Themes such as being bullied, despair and suicidal thoughts have often emerged in the Art Therapy groups around changed body image and self-identity. Through support in expressing creatively and confiding their confused feelings with someone the children soon feel better, even if their medical condition does not get better. Sharing seems to take some of the shame away from their self-image and the aliens and monsters they often draw turn into superheroes and princesses.
ART THERAPISTS AS INTERMEDIARIES FOR SOCIAL CHANGE
The Teapot Trust’s aim is to reach every children’s hospital through art therapy so that the NHS and the community at large will recognise the need to help young people with conditions that are often hidden to the public eye. The Teapot Trust Founder and CEO Dr Laura Young MBE says, “there is a whole mindset to change but it is getting there slowly one step at a time through raising awareness.”
Through the Teapot Trust I am fortunate, together with many other Art Therapists who they also fund, in providing Art Therapy in hospitals to children with chronic illness. Art Therapy can help the child by reducing anxiety and can build resilience to their medical condition, as well as working through their psychosocial needs.
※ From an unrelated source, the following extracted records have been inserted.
MNXR121109: reaction in the MetaNetX namespace

Reaction: a [PqsC protein]-L-cysteine (MNXM1089809) + 2-(hydroxylamino)benzoyloctanoate (MNXM1368566) + CO2 (MNXM13) = 2-(hydroxylamino)benzoylacetate (MNXM163649) + S-octanoyl-L-cysteine residue (MNXM163744) + H(+) (MNXM1)
Mass and charge balanced.

The same reaction in each source database:
- MetaCyc RXN-17713: 2-(hydroxylamino)benzoylacetate + a [PqsC protein]-S-octanoyl-L-cysteine + H+ => 2-(hydroxylamino)benzoyloctanoate + a [PqsC protein]-L-cysteine + CO2
Historical Lessons in Translational Medicine: Cyclooxygenase Inhibition and P2Y12 Antagonism
Historical Lessons in Translational Medicine: Cyclooxygenase Inhibition and P2Y12 Antagonism. Desmond J. Fitzgerald, et al. Circ Res. ;112(1):174-194. PMC3572712, Figure 1

Arachidonic acid, a constituent of cell membrane lipid domains is released by phospholipases, especially a cytosolic phospholipase (PL)A2, mobilized by physical and chemical stimuli, and is subject to metabolism by prostaglandin (PG) G/H synthases to form sequentially PG endoperoxides, PGG2 and PGH2. The latter is then subject to further metabolism by synthases and isomerases to form thromboxane (Tx)A2 and PGs, each of which activates G protein coupled receptors termed T,E,D, I of F prostanoid (P) receptors. Cells typically make one or two dominant PGs. Besides DP1, PGD2 also activates at low concentrations a member of the fMPL receptor superfamily, termed CRTH2 or colloquially, DP2. VSMCs denotes vascular smooth muscle cells. Reproduced with permission from Ricciotti E & FitzGerald GA., ATVB 2011;31:986–1000.

Automatic matches of the figure's words to Homo sapiens gene names (unchecked): DLK1, PLA2G7, PLA2G10, PLA2G2F, PGF, PLA2G6, PLA2G5, HPGDS, TFDP1, PLA2G2E, PTGER3, PLA2G4A, PLA2G3, PLA2G1B, PLA2G12A, PTGDR2, PLA2G12B, PLA2G4C, PTGER1, PTGER4, PLA2G2C, PLA2G2D, PLA2G4D, PLA2G2A
Biological plausibility:
Various studies provide support for the biological plausibility of the link between an increase in pro-inflammatory mediators and abnormal neural remodeling. It is known that cytokines and their receptors are constitutively expressed by neurons in the central nervous system, and even in normal or pathological states, these cytokines can be produced by individual cells and act on neurons. At the tissue level, the collective action and distribution of the cytokines can influence the overall inflammatory response within the brain tissue, impacting its function (Kishimoto et al., 1994). One important factor in the pathogenesis of neurotoxicity is the overexpression of pro-inflammatory mediators, or Th1-type, cytokines. These cytokines bind to their receptors to induce a conformational change, which triggers the activation of intracellular signaling pathways that alter cell structure and function (Mousa and Bakhiet, 2013). Several sources have reported a change in physical and electrophysiological properties of neurons in either whole-brain samples, specific brain regions such as the hippocampus or dentate gyrus, or neuronal cell cultures in response to increased expression of cytokines (Jenrow et al., 2013; Fan and Pang, 2017; Wong et al., 2004). The main cytokines presenting detrimental effects are IL-1β, TNF-α, and IL-6, which can cause alterations in neuronal architecture such as morphological changes in dendrites and synapses (Tang et al., 2017; Cekanaviciute et al., 2018; Shi et al., 2017). Many studies have also reported decreased proliferation and differentiation in progenitor cells, inhibited neural stem cell differentiation and decreased neurogenesis following increases in cytokines (Zonis et al., 2015; Wong et al., 2004; Tang et al., 2017). IL-6 can affect neurogenesis through various distinct mechanisms. One mechanism is through the stimulation of hypothalamic-pituitary-adrenal axis, which then increases circulating glucocorticoids. These steroids can then inhibit cell proliferation and neurogenesis in the dentate gyrus (Turnbull and Rivier, 1999; Gould et al., 1992; Cameron and Gould, 1994). Decreased neurogenesis in the hippocampus is also well documented as a result of pro-inflammatory mediators, and one possible mechanism for this detrimental effect is through the interaction of IL-1β and orphan nuclear receptor, TLX. This receptor is required to maintain the neural precursor cell pool in neurogenic brain regions, and it has been shown that IL-1β can reduce the expression of TLX and consequently cell proliferation (Ryan et al., 2013). TNF-α affects neuronal fate by interacting with its receptor, TNFR1, which is expressed on neural stem cells. It has been reported that TNFR1-mediated signaling pathway inhibits growth therefore, a reduction in neuron production after TNF-α injection (Chen and Palmer, 2013). A clear mechanistic relationship has not yet been established, although it is accepted that pro-inflammatory mediators can alter the structure and function of neurons.
Ubiquitin carrier protein (gene UBE2H, UniProt A4D1L5, HMDBP09312, locus 7q32)

Organism: Homo sapiens
Type: enzyme
General function: Involved in acid-amino acid ligase activity
Domains: UQ_con (PF00179)

Associated metabolites
Adenosine monophosphate; Pyrophosphate; Adenosine triphosphate; Phosphate

Gene Ontology
Function: ubiquitin-protein ligase activity; acid-amino acid ligase activity; ligase activity, forming carbon-nitrogen bonds; small conjugating protein ligase activity; ligase activity; catalytic activity
Process: protein modification by small protein conjugation; protein modification by small protein conjugation or removal; regulation of protein metabolic process; post-translational protein modification; protein modification process; macromolecule modification; macromolecule metabolic process; protein ubiquitination; regulation of macromolecule metabolic process; regulation of metabolic process; regulation of biological process; biological regulation; metabolic process

References
PMID 12690205, PMID 11181995
Relations of Homo sapiens MSS51 in Comparative Toxicogenomics Database, through Pathway Commons
Pathway Commons computed the links between genes from records about chemicals. Many just mean that two genes share a chemical or a treatment in the cited papers.

MSS51 has its expression controlled by NOG [PMID 27188386].
MSS51 is affected by aristolochic acid A [PMID 33212167]; benzo[a]pyrene [PMID 27901495]; bisphenol A [PMID 31601247]; clothianidin [PMID 29044138]; dorsomorphin [PMID 27188386]; doxorubicin [PMID 29803840]; ozone [PMID 35430440]; sunitinib [PMID 31533062]; valproic acid [PMID 24383497, 26272509, 27188386].
A human gene variant entry

[Variations]
mutations; OmimVar: 603113

[Networks]
Chromosome cohesion and segregation (nt06512)

[Diseases]
Small cell lung cancer (H00013)
Non-small cell lung cancer (H00014)

This variant is PPP2R1B mutation.
KEGG variant 5519v1, Homo sapiens
Type: 
Gene: PPP2R1B  protein phosphatase 2 scaffold subunit Abeta

[References]
Wang SS et al. Alterations of the PPP2R1B gene in human lung and colon cancer. Science 282:284-7 (1998) PMID:9765152
Alber, B.E.; Ferry, J.G. Characterization of heterologously produced carbonic anhydrase from Methanosarcina thermophila (1996), J. Bacteriol., 178, 3270-3274.
Organisms: Methanosarcina thermophila
Substrates and products: CO2 + H2O -> H2CO3; no esterase activity
Metals and ions: Zinc (contains 1 Zn per subunit)
Inhibitors (-): acetazolamide; CN-; N3-; OCN-; sulfanilamide
Post-translational modification: proteolytic modification (the discrepancy in molecular weight between the recombinant and the authentic enzyme suggests that the carbonic anhydrase is posttranslationally modified in either E. coli or Methanobacterium thermophilum)
Subunits: tetramer (or trimer, 3 * or 4 * 22900, calculation from nucleotide sequence); trimer (or tetramer, 3 * or 4 * 22900, calculation from nucleotide sequence)
Molecular weight: 22900 Da (or tetramer, 3 * or 4 * 22900, calculation from nucleotide sequence); 22900 Da (or trimer, 3 * or 4 * 22900, calculation from nucleotide sequence); 74000 Da (recombinant enzyme, gel filtration); 84000 Da (authentic enzyme, gel filtration)
Temperature optimum: 55 °C (15 min, stable)
Cloning: overexpression in Escherichia coli

Hurt, J.D.; Tu, C.; Laipis, P.J.; Silverman, D.N. Catalytic properties of murine carbonic anhydrase IV (1997), J. Biol. Chem., 272, 13512-13518.
Organisms: Mus musculus
Protein: Balb/c lung carbonic anhydrase IV
Substrates and products: CO2 + H2O -> H2CO3
Inhibitors (-): ethoxyzolamide; OCN-
kcat: 18300 s-1 for CO2 (carbonic anhydrase IV, pH above 9)
Source tissue: lung (Balb/c lung carbonic anhydrase IV)
Variants: His64Ala (100fold lower activity compared to the wild type enzyme)
Cloning: expression in Escherichia coli

Zhu, X.L.; Sly, W.S. Carbonic anhydrase IV from human lung. Purification, characterization, and comparison with membrane carbonic anhydrase from human kidney (1990), J. Biol. Chem., 265, 8795-8801.
Organisms: Homo sapiens
Protein: carbonic anhydrase IV
Substrates and products: CO2 + H2O -> H2CO3
Inhibitors (-): acetazolamide; Cl- (relatively resistant to); I- (relatively resistant to); sulfanilamide
Localisation: membrane (at least half of the carbonic anhydrase IV in lung and kidney is anchored to membranes by phosphatidylinositol-glycan linkages)
Source tissue: kidney (carbonic anhydrase IV); lung (carbonic anhydrase IV)
Post-translational modification: contains no N-linked or O-linked oligosaccharides
Subunits: x * 35000, calculation from amino acid composition
Molecular weight: 35000 Da (x * 35000, calculation from amino acid composition)
Storage: 4°C, stable for at least 1 year

Hiltonen, T.; Karlsson, J.; Palmqvist, K.; Clarke, A.K.; Samuelsson, G. Purification and characterisation of an intracellular carbonic anhydrase from the unicellular green alga Coccomyxa (1995), Planta, 195, 345-351.
Organisms: Coccomyxa sp.
Substrates and products: CO2 + H2O -> H2CO3
Inhibitors (-): acetazolamide (0.001 mM , 50% inhibition); N3-
Ki: 0.001 mM for acetazolamide
Localisation: intracellular
Subunits: trimer
Molecular weight: 80500 Da (native PAGE)

Satoh, A.; Iwasaki, T.; Odani, S.; Shiraiwa, Y. Purification, characterization and cDNA cloning of soluble carbonic anhydrase from Chlorella sorokiniana grown under ordinary air (1998), Planta, 206, 657-665.
Organisms: Chlorella sorokiniana
Natural substrates and products: inducible by low levels of CO2
Substrates and products: CO2 + H2O -> H2CO3
Inhibitors (-): dithiothreitol (10 mM. 22°C, 50% inactivation); NaCl (0.5 M, 60% inhibition)
Post-translational modification: side-chain modification (glycoprotein); side-chain modification (glycosylated in an Asn-linked manner)
Subunits: dimer (2 * 50000, SDS-PAGE)
Molecular weight: 50000 Da (2 * 50000, SDS-PAGE); 100000 Da (native PAGE)
Reaction: ATP + Neamine <-> ADP + Neamine phosphate (SABIO-RK)

Enterococcus faecalis: Phosphotransferases with an alcohol group as acceptor (EC 2.7.1), aacA-aphD (P0A0C2). Source: Prodigious substrate specificity of AAC(6')-APH(2''), an aminoglycoside antibiotic resistance determinant in enterococci and staphylococci (PMID 10021417).
  - ATP + Neamine => ADP + Neamine phosphate; rate law Michaelis-Menten; recombinant; pH 8; concentration(ATP) 0.001 M, concentration(unknown compound) 0.02 mg/ml, kcat 0.17 ± 0.01 s^-1, kcat/Km(Neamine) 1.8e+04 M^-1 s^-1, Km(Neamine) 9.6e-06 ± 3.1e-06 M
PTEN/PI3K/Akt signaling pathway
The Role of the PTEN/PI3K/Akt Pathway on Prognosis in Epithelial Ovarian Cancer: A Meta-Analysis. Jing Cai, et al. Oncologist. 2014 May;19(5):528-535. PMC4012960, F1

Overview of the PTEN/PI3K/Akt signaling pathway. PI3K is initially activated by membrane receptor (such as cytokine receptor, RTK, CD19, and integrin). An increase in PI3K function leads to the accumulation of PIP3, which subsequently activates PDK1 and Akt. PTEN regulates Akt by dephosphorylating PIP3, the product of PI3K. Increased Akt activity results in subsequent downstream functions.Abbreviations: PDK1, pyruvate dehydrogenase kinase isozyme 1; PI3K, phosphoinositide 3-kinase; PIP2, phosphatidylinositol-4,5-bisphosphate; PIP3, phosphatidylinositol 3,4,5-triphosphate; PTEN, phosphatase and tensin homolog deleted on chromosome 10; R, cell surface receptor.

Automatic matches of the figure's words to Homo sapiens gene names (unchecked): PIK3R6, PIK3CB, PIK3CA, PIK3R5, AKT1, AKT2, PIK3R4, PIK3R3, PIK3CD, PIK3CG, AKT3, PTEN
Reaction: CO2 + Pyruvate + NADPH <-> NADP+ + L-Malate (SABIO-RK)

Homo sapiens: malate dehydrogenase (oxaloacetate-decarboxylating) (NADP+) (EC 1.1.1.40).
  - CO2 + Pyruvate + NADPH => NADP+ + L-Malate; rate law Michaelis-Menten; pH 7.5, 30 °C; Km(Pyruvate) 0.0086 ± 0.00032 M, concentration(Mn2+) 0.005 M, concentration(CO2) 0.1 M, concentration(NADPH) 0.0002 M, concentration(Pyruvate) 0 to 0.03 M
  - CO2 + Pyruvate + NADPH => NADP+ + L-Malate; rate law Michaelis-Menten; pH 7.5, 30 °C; concentration(CO2) 0.1 M, concentration(Mn2+) 0.005 M, Km(NADPH) 6.1e-06 ± 4.4e-07 M, concentration(Pyruvate) 0.03 M, concentration(NADPH) 0 to 0.0002 M
  - NADPH + Pyruvate + CO2 => L-Malate + NADP+; rate law Michaelis-Menten; pH 7.5, 30 °C; concentration(CO2) 0 to 0.1 M, Km(CO2) 0.0222 ± 0.00053 M, concentration(Mn2+) 0.005 M, concentration(NADPH) 0.0002 M, concentration(Pyruvate) 0.03 M
  - NADPH + CO2 + Pyruvate => L-Malate + NADP+; pH 7.4, 30 °C; Km(CO2) 0.0133 ± 0.0007 M, Km(NADPH) 2e-06 ± 1e-07 M, Km(Pyruvate) 0.0048 ± 0.0014 M
Automatic matches of the figure's words to Homo sapiens gene names (unchecked): STAT3, RAF1, NOTCH1, CTNNB1, EZH2, SET, BMPR1B, CDH1

Caption: EZH2 regulates CSCs through multiple pathways, including BMP signaling, WNT/β-catenin signaling, AKT/EZH2/STAT3 signaling and Notch signaling. In addition, EZH2 mediates p16, p19 and E-cadherin silencing through H3K27me3 to maintain CSC properties. EZH2 also directly methylates STAT3 and inhibits BMPR1B through a PRC2-independent pathway to regulate CSCs.
Paper: Role of EZH2 in cancer stem cells: from biological insight to a therapeutic target. Yiping Wen, et al. Oncotarget. 2017 Jun 6;8(23):37974-37990. PMC5514966, F4
Pathway figure: Role of EZH2 in cancer stem cells: from biological insight to a therapeutic target
(R)-Lipoic acid (cpd14958) in ModelSEED biochemistry

formula C8H13O2S2, charge -1, mass 205.0; SMILES O=C([O-])CCCC[C@@H]1CCSS1; InChIKey AGBQKNBQESQNJD-SSDOTTSWSA-M

Synonyms: (R)-lipoate; (R)-(+)-Lipoate; 1,2-Dithiolane-3R-pentanoic acid; 1,2-dithiolane-3-pentanoic acid; 5-(1,2-dithiolan-3-yl)-pentanoate; 5-[(3R)-1,2-dithiolan-3-yl]pentanoate; 6,8-thioctate; 6,8-thioctic acid

KEGG C16241; MetaCyc LIPOIC-ACID; ChEBI 83088

Formed in:
- D-Proline + Dihydrolipoate => 5-Aminopentanoate + (R)-Lipoic acid (rxn15368, EC 1.21.4.1)
- H2O + Lipoyl-Protein-N6-lipoyllysine <=> (R)-Lipoic acid + Lipoyl-Protein (rxn23330, EC 3.5.1.-)
- H+ + Dihydrolipoate + ribose-1-arsenate => Arsenite + (R)-Lipoic acid + RIBOSE (rxn24223)
- NAD + Dihydrolipoate <=> NADH + H+ + (R)-Lipoic acid (rxn28546, EC 1.8.1.-, 1.8.1.4)
- (R)-Lipoic acid [outside] <=> (R)-Lipoic acid [inside] (rxn29146)
- H+ + Dihydrolipoate + ribose-1-arsenate => Arsenite + (R)-Lipoic acid + beta-D-Ribofuranose (rxn37275)
- NADP + Dihydrolipoate <=> NADPH + H+ + (R)-Lipoic acid (rxn41602)
- H+ + Dihydrolipoate + ribose-1-arsenate => D-Ribose + Arsenite + (R)-Lipoic acid (rxn43590)
- H2O + Lipoyl-Protein-N6-lipoyllysine <=> (R)-Lipoic acid + BCCP-monomers (rxn44280)
- PPi + (R)-lipoyl-GMP => GTP + H+ + (R)-Lipoic acid (rxn52331)
Consumed in:
- ATP + H+ + (R)-Lipoic acid <=> PPi + Lipoyl-AMP (rxn15699, EC 2.7.7.63)
- ATP + H+ + (R)-Lipoic acid + Apo-GcvH <=> PPi + AMP + PROTEIN-LIPOYLLYSINE (rxn25981, EC 2.7.7.63)
- ATP + (R)-Lipoic acid + E2P-MONOMER <=> PPi + AMP + ACEF-LIPOATE (rxn28556)
- ATP + (R)-Lipoic acid + E2O-MONOMER <=> PPi + AMP + SUCB-LIPOATE (rxn28557)
- ATP + (R)-Lipoic acid + BCCP-monomers <=> PPi + AMP + H+ + Lipoyl-Protein-N6-lipoyllysine (rxn41348, EC 6.3.1.20)
- ATP + (R)-Lipoic acid + Gcv-H <=> PPi + AMP + H+ + PROTEIN-LIPOYLLYSINE (rxn46869)
- ATP + (R)-Lipoic acid + L-lysyl-[lipoyl-carrier protein] <=> PPi + AMP + H+ + (R)-N(6)-lipoyl-L-lysyl-[lipoyl-carrier protein] (rxn52782)
IRS1 (Homo sapiens): relations recorded in PANTHER
These relations were computed from reaction records, so a cited paper may support only one of the underlying steps.

IRS1 catalyses a step that precedes the step catalysed by INPP5A; INPPL1 [PMID 1374684, 1381348, 2466336, 2833705, 7543144, 7624799 and 125 more].
Organism: Homo sapiens
Source: Surfaceome, functional category of intercellular communication
Parent category: receptor

Members (19):
- OR10D3, OR10D4P, OR10J6P, OR13C6P, OR14L1, OR1F2P, OR2B3, OR2B8, OR2I1, OR2W6P, OR4A4P, OR4A8, OR51H1, OR52L2P, OR52P1, OR56A5, OR56B2, OR7A2P, OR9A1P

Category: putativeolfr
ITGAV: innate immunity interactions
Curated in InnateDB. Organism: Homo sapiens.

CD23 forms a complex with ITGAV :: ITGB5 (complex assembly). surface plasmon resonance, PMID 17540777
FCER2 physically associates with ITGAV (physical association). affinity chromatography technology, lymphoma cell line, PMID 17540777
PLA2G4A forms a complex with ITGAV::ITGB3 (complex assembly). surface plasmon resonance, PMID 18635536
TNC physically associates with ITGAV (physical association). affinity chromatography technology, endothelial cell, umbilical vein, PMID 7693733
Compound: Dihydromonacolin L
KEGG compound C15536

Properties
  Formula: C19H30O3
  Exact mass: 306.2195
  Mol weight: 306.44

Cross-references
  CAS: 86827-77-2
  PubChem: 17396528
  KNApSAcK: C00018630
  NIKKAJI: J1.479.190F
Pathway figure: QUE biosynthetic pathway (ChemDraw® v
Paper: Recent Advances in Nanoformulations for Quercetin Delivery. Ekaterina-Michaela Tomou, et al. Pharmaceutics. 2023 Jun;15(6). PMC10302355, F3

Caption: QUE biosynthetic pathway (ChemDraw® v.16.0 software). (a) Schematic biosynthesis mechanism from L-phenylalanine to the flavanone, naringenin. Naringenin structure is marked with a yellow colour box. (b) Schematic biosynthesis mechanism from naringenin to QUE. Its structure is marked with an orange colour box. Abbreviations of the involved catalytic enzymes are shown
Organism: Homo sapiens

Regulation collected from pathway and interaction resources:
- MTOR (Serine/threonine-protein kinase mTOR) inhibits [this gene product] [HPRD, PhosphoSite, SIGNOR, dbPTM, iPTMnet, phosphoELM; PMID 20516213, 20543138, 31645432, 20233713, 17081983, 18669648, 19690332]
- AKT1S1+DEPTOR+MLST8+MTOR+RPTOR complex inhibits [this gene product] [SIGNOR; PMID 20516213]
- ATR (Serine/threonine-protein kinase ATR) acts on [this gene product] [SPIKE; PMID 18077418]
- Phosphorylation at Ser60 by MTOR [HPRD, PhosphoSite, SIGNOR, dbPTM, phosphoELM; PMID 20516213, 18669648, 20233713]; DEPTOR [SIGNOR; PMID 20516213]; MLST8 [SIGNOR; PMID 20516213]; RPTOR [SIGNOR; PMID 20516213]; AKT1S1 [SIGNOR; PMID 20516213]
- Phosphorylation at Ser68 by MTOR [HPRD, PhosphoSite, SIGNOR, dbPTM, phosphoELM; PMID 20233713, 20516213, 18669648]; DEPTOR [SIGNOR; PMID 20516213]; MLST8 [SIGNOR; PMID 20516213]; RPTOR [SIGNOR; PMID 20516213]; AKT1S1 [SIGNOR; PMID 20516213]
- Phosphorylation at Ser75 by MTOR [HPRD, PhosphoSite, SIGNOR, dbPTM, phosphoELM; PMID 20233713, 20516213, 20543138, 17081983, 18669648, 19690332]; DEPTOR [SIGNOR; PMID 20516213]; MLST8 [SIGNOR; PMID 20516213]; RPTOR [SIGNOR; PMID 20516213]; AKT1S1 [SIGNOR; PMID 20516213]
- Binding partners, no direction known: ARMCX3 [HINT, IntAct; PMID 33961781, 19060904]; CCND3 [HPRD, SPIKE; PMID 16189514]; LAMTOR5 [HPRD, SPIKE; PMID 16169070]; SUMO2 [HPRD, SPIKE; PMID 16169070]

Intercellular roles and location: intracellular

Target: MAF1
Identifier: Q9H063
Protein name: Repressor of RNA polymerase III transcription MAF1 homolog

It also holds potential to help grow empathy in the wider community, which I feel extremely passionate about.
Yes, now I know many children with a Rheumatic disease, children with Lupus and JIA and other autoimmune diseases. Now I can imagine more what it is like to live with a chronic disease and my empathy for these children and families has developed.
Compassion is said to induce positive feelings in people and humans are innately wired to want to help the suffering, but they must first feel that the struggles the person has are serious enough to help. When the child and their family do not feel able to show and tell their community of their struggles and the public is unaware of their condition, it is difficult to make positive changes as the public do not know the seriousness of their paediatric rheumatic disease.
If it is possible that Art Therapy and Response Art (artwork made by Art Therapists in response to their patient’s Art Therapy) can help open up valuable communication pathways, I will do my very best to try and give society an insight into how it feels to be a child living with a disease invisible to most of the public eye.
To stop stigma is to grow empathy and that starts with being willing to imagine what it is like to be that child, to be that family and to live their life. Stories, pictures and objects are full of emotionally laden materials that can be a catalyst for installing compassion in our community and change people’s mindset.
Artwork can show what’s often hidden and can touch people’s hearts, so please do Art and share whenever you can.